Entretanto, Brewer enfrenta desafios, como a distância da família e as limitações em relacionamentos românticos, já que o namoro casual não é aceito na cultura local. Apesar dessas dificuldades, ela valoriza a segurança e a tranquilidade que encontrou em Omã, afirmando que a experiência de viver no exterior tem sido enriquecedora.

Nicole Brewer, professora de inglês de Detroit, mudou-se para Omã em 2012, inicialmente considerando Dubai. Após descobrir uma vaga em Nizwa, ela se encantou com a beleza do local e decidiu se estabelecer lá.

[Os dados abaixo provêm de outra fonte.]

Curated Gene Ontology annotations of one organism
Evidence codes: EXP inferred from experiment

L-lactate oxidase activity (molecular function, GO:0120572)
- Q44467 (L-lactate oxidase): enables, EXP PMID:27302031; enables, EXP PMID:8589073; enables, EXP PMID:25423902

Organism: Aerococcus viridans ATCC 11563 = CCUG 4311
Disease: intellectual developmental disorder, X-linked 63
Species: Homo sapiens
Database: GenCC gene-disease validity submissions
Identifier: MONDO:0010313

Genes (1):
- ACSL4 (acyl-CoA synthetase long chain family member 4): moderate (x-linked, Ambry Genetics); strong (x-linked, Labcorp Genetics (formerly Invitae)) PMID:11409893 PMID:11889465; strong (x-linked, G2P) PMID:11889465 PMID:12525535; strong (x-linked, PanelApp Australia) PMID:11889465 PMID:12525535
Organism: Homo sapiens
Source: DisGeNET, all sources
Class: Congenital Abnormality

Score 0.3 or more (2):
- ATOH7 (atonal bHLH transcription factor 7)
- FZD4 (frizzled class receptor 4)

Score 0.1 to 0.3 (4):
- NDP (norrin cystine knot growth factor NDP)
- PAX6 (paired box 6)
- BCOR (BCL6 corepressor)
- CRPPA (CDP-L-ribitol pyrophosphorylase A)

Score below 0.1, mostly text-mined (27):
ACTB, PARP1, CCND3, CDK6, CDKN2A, COL4A1, COL11A2, CRYBA1, EGFR, GAPDH, GFAP, HIF1A, KDR, MKI67, PCNA, PPARD, TGFB2, CITED2, TSPAN12, SETD2, RMDN1, RMDN3, SYBU, COL18A1, CADPS2,
FOXQ1, RMDN2

Disease: Persistent Hyperplastic Primary Vitreous
UMLS: C0266568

Desde então, Brewer destaca sua experiência positiva, mencionando a segurança, o baixo custo de vida e a ausência de racismo como fatores que contribuíram para sua satisfação.

Apesar de não ser muçulmana e não falar árabe, Brewer se adaptou ao estilo de vida conservador do país. Ela afirma que é necessário ter uma mentalidade flexível para viver em Omã, onde respeitar a cultura local é essencial. Com um aluguel de R$ 650,00 por mês por um apartamento mobiliado, ela mantém uma vida social ativa e consegue economizar para viajar, com uma renda anual de R$ 44 mil.

Brewer observa que a vida em Omã a afastou das tensões que sentia nos Estados Unidos, onde enfrentava questões relacionadas ao racismo. Em Omã, ela se sente respeitada e acolhida, especialmente por ser professora. A interação com os locais é positiva, e ela é frequentemente chamada de “irmã” pelos habitantes, o que reforça seu sentimento de pertencimento.

Entretanto, Brewer enfrenta desafios, como a distância da família e as limitações em relacionamentos românticos, já que o namoro casual não é aceito na cultura local. Apesar dessas dificuldades, ela valoriza a segurança e a tranquilidade que encontrou em Omã, afirmando que a experiência de viver no exterior tem sido enriquecedora.